What is needed – Print, exactly as they appear in the listing below, the lines from the line with "- Nr1d1 (nuclear" to the line with "- Rps19bp1 (ribosomal", with both end lines kept.

━━━━━━━━

Organism: Mus musculus
Source: Enrichr library HDSigDB Mouse 2021
Set type: gene signatures collected for Huntington's disease research
Resource: https://www.hdinhd.org/

Genes (118):
- Dhrs2 (dehydrogenase/reductase member 2)
- Pim1 (Pim1, proto-oncogene, serine/threonine kinase)
- Nbl1 (NBL1, DAN family BMP antagonist)
- Cmtm5 (CKLF-like MARVEL transmembrane domain containing 5)
- Ddit3 (DNA-damage inducible transcript 3)
- Pfdn6 (prefoldin subunit 6)
- Cks2 (CDC28 protein kinase regulatory subunit 2)
- Rab33a (RAB33A, member RAS oncogene family)
- Trmt112 (tRNA methyltransferase 11-2)
- Emg1 (EMG1 N1-specific pseudouridine methyltransferase)
- Mrps22 (mitochondrial ribosomal protein S22)
- Fgfr3 (fibroblast growth factor receptor 3)
- Rcn1 (reticulocalbin 1)
- Gstm4 (glutathione S-transferase, mu 4)
- Nde1 (nudE neurodevelopment protein 1)
- Bnip1 (BCL2/adenovirus E1B interacting protein 1)
- Wdr45b (WD repeat domain 45B)
- Ttc9c (tetratricopeptide repeat domain 9C)
- Pim3 (Pim3, proto-oncogene, serine/threonine kinase)
- Siah2 (siah E3 ubiquitin protein ligase 2)
- Khdrbs3 (KH domain containing, RNA binding, signal transduction associated 3)
- Cdk2ap2 (cyclin dependent kinase 2 associated protein 2)
- Clk3 (CDC-like kinase 3)
- H2aj (H2J.A histone)
- Pno1 (partner of NOB1 homolog)
- Lox (lysyl oxidase)
- Bud31 (BUD31 homolog)
- Efnb1 (ephrin B1)
- Ahsa1 (AHA1, activator of heat shock protein ATPase 1)
- Eola1 (endothelium and lymphocyte associated ASCH domain 1)
- Chac1 (ChaC, cation transport regulator 1)
- Fkbp4 (FK506 binding protein 4)
- Dusp5 (dual specificity phosphatase 5)
- Mpc1 (mitochondrial pyruvate carrier 1)
- Pnp (purine-nucleoside phosphorylase)
- Pip4p1 (phosphatidylinositol-4,5-bisphosphate 4-phosphatase 1)
- Ang6 (angiogenin, ribonuclease A family, member 6)
- Pole3 (polymerase (DNA directed), epsilon 3 (p17 subunit))
- Dph2 (DPH2 homolog)
- Cebpa (CCAAT/enhancer binding protein alpha)
- Dbp (D site albumin promoter binding protein)
- Rela (Rela proto-oncogene, NFKB subunit)
- Slc3a2 (solute carrier family 3 (activators of dibasic and neutral amino acid transport), member 2)
- Tssc4 (tumor-suppressing subchromosomal transferable fragment 4)
- Rpl39l (ribosomal protein L39-like)
- Habp4 (hyaluronic acid binding protein 4)
- Cxcr5 (C-X-C motif chemokine receptor 5)
- Prpf3 (pre-mRNA processing factor 3)
- Sf3a1 (splicing factor 3a, subunit 1)
- Gstm5 (glutathione S-transferase, mu 5)
- Polr1h (RNA polymerase I subunit H)
- Klf16 (Kruppel-like transcription factor 16)
- Fdft1 (farnesyl diphosphate farnesyl transferase 1)
- Nr1d1 (nuclear receptor subfamily 1, group D, member 1)
- Yrdc (yrdC domain containing (E.coli))
- Fam72a (family with sequence similarity 72, member A)
- Ddx47 (DEAD box helicase 47)
- Nudt9 (nudix hydrolase 9)
- Stk17b (serine/threonine kinase 17b (apoptosis-inducing))
- Pla2g3 (phospholipase A2, group III)
- Tfeb (transcription factor EB)
- Zfand2a (zinc finger, AN1-type domain 2A)
- Nxt1 (NTF2-related export protein 1)
- Prelid1 (PRELI domain containing 1)
- H2bc18 (H2B clustered histone 18)
- Elk1 (ETS transcription factor ELK1)
- Syf2 (SYF2 homolog, RNA splicing factor (S. cerevisiae))
- Fam135b (family with sequence similarity 135, member B)
- Exosc5 (exosome component 5)
- Scnm1 (sodium channel modifier 1)
- Alg10 (ALG10 alpha-1,2-glucosyltransferase)
- Kif2c (kinesin family member 2C)
- Gstm7 (glutathione S-transferase, mu 7)
- Ccna1 (cyclin A1)
- Impdh2 (inosine monophosphate dehydrogenase 2)
- Rpl36al (ribosomal protein L36A-like)
- Tomm40 (translocase of outer mitochondrial membrane 40)
- Polr2c (polymerase (RNA) II (DNA directed) polypeptide C)
- Inppl1 (inositol polyphosphate phosphatase-like 1)
- Tfb2m (transcription factor B2, mitochondrial)
- Gstm2 (glutathione S-transferase, mu 2)
- Rp9 (retinitis pigmentosa 9 (human))
- Rcn3 (reticulocalbin 3, EF-hand calcium binding domain)
- Cnbp (cellular nucleic acid binding protein)
- Rps13 (ribosomal protein S13)
- Lrrc10b (leucine rich repeat containing 10B)
- Tex14 (testis expressed gene 14 intercellular bridge forming factor)
- Rpl36a (ribosomal protein L36A)
- Nek2 (NIMA (never in mitosis gene a)-related expressed kinase 2)
- Ccdc163 (coiled-coil domain containing 163)
- H2bc6 (H2B clustered histone 6)
- Rsl1d1 (ribosomal L1 domain containing 1)
- Rsl24d1 (ribosomal L24 domain containing 1)
- Pacrgl (PARK2 co-regulated-like)
- Rps19bp1 (ribosomal protein S19 binding protein 1)
- Ppp1r15a (protein phosphatase 1, regulatory subunit 15A)
- Smtn (smoothelin)
- Selenok (selenoprotein K)
- Col9a1 (collagen, type IX, alpha 1)
- Wdr46 (WD repeat domain 46)
- Ppihl (peptidyl prolyl isomerase H like)
- Banf1 (BAF nuclear assembly factor 1)
- Eif1 (eukaryotic translation initiation factor 1)
- Atf4 (activating transcription factor 4)
- Ccdc9 (coiled-coil domain containing 9)
- Anapc10 (anaphase promoting complex subunit 10)
- Atf5 (activating transcription factor 5)
- Nubp2 (nucleotide binding protein 2)
- Snhg9 (small nucleolar RNA host gene 9)
- Ngdn (neuroguidin, EIF4E binding protein)
- Cd82 (CD82 antigen)
- Pole4 (polymerase (DNA-directed), epsilon 4 (p12 subunit))
- Oser1 (oxidative stress responsive serine rich 1)
- Znrd2 (zinc ribbon domain containing 2)
- Tef (thyrotroph embryonic factor)
- Tcp1 (t-complex protein 1)
- Hmgb2 (high mobility group box 2)
- Manf (mesencephalic astrocyte-derived neurotrophic factor)

Gene list: Genes Up-Regulated In HD Vs Control iPSCs After 60 D Of Differentiation GSE109534
Study: GSE109534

━━━━━━━━

Answer box –
- Nr1d1 (nuclear receptor subfamily 1, group D, member 1)
- Yrdc (yrdC domain containing (E.coli))
- Fam72a (family with sequence similarity 72, member A)
- Ddx47 (DEAD box helicase 47)
- Nudt9 (nudix hydrolase 9)
- Stk17b (serine/threonine kinase 17b (apoptosis-inducing))
- Pla2g3 (phospholipase A2, group III)
- Tfeb (transcription factor EB)
- Zfand2a (zinc finger, AN1-type domain 2A)
- Nxt1 (NTF2-related export protein 1)
- Prelid1 (PRELI domain containing 1)
- H2bc18 (H2B clustered histone 18)
- Elk1 (ETS transcription factor ELK1)
- Syf2 (SYF2 homolog, RNA splicing factor (S. cerevisiae))
- Fam135b (family with sequence similarity 135, member B)
- Exosc5 (exosome component 5)
- Scnm1 (sodium channel modifier 1)
- Alg10 (ALG10 alpha-1,2-glucosyltransferase)
- Kif2c (kinesin family member 2C)
- Gstm7 (glutathione S-transferase, mu 7)
- Ccna1 (cyclin A1)
- Impdh2 (inosine monophosphate dehydrogenase 2)
- Rpl36al (ribosomal protein L36A-like)
- Tomm40 (translocase of outer mitochondrial membrane 40)
- Polr2c (polymerase (RNA) II (DNA directed) polypeptide C)
- Inppl1 (inositol polyphosphate phosphatase-like 1)
- Tfb2m (transcription factor B2, mitochondrial)
- Gstm2 (glutathione S-transferase, mu 2)
- Rp9 (retinitis pigmentosa 9 (human))
- Rcn3 (reticulocalbin 3, EF-hand calcium binding domain)
- Cnbp (cellular nucleic acid binding protein)
- Rps13 (ribosomal protein S13)
- Lrrc10b (leucine rich repeat containing 10B)
- Tex14 (testis expressed gene 14 intercellular bridge forming factor)
- Rpl36a (ribosomal protein L36A)
- Nek2 (NIMA (never in mitosis gene a)-related expressed kinase 2)
- Ccdc163 (coiled-coil domain containing 163)
- H2bc6 (H2B clustered histone 6)
- Rsl1d1 (ribosomal L1 domain containing 1)
- Rsl24d1 (ribosomal L24 domain containing 1)
- Pacrgl (PARK2 co-regulated-like)
- Rps19bp1 (ribosomal protein S19 binding protein 1)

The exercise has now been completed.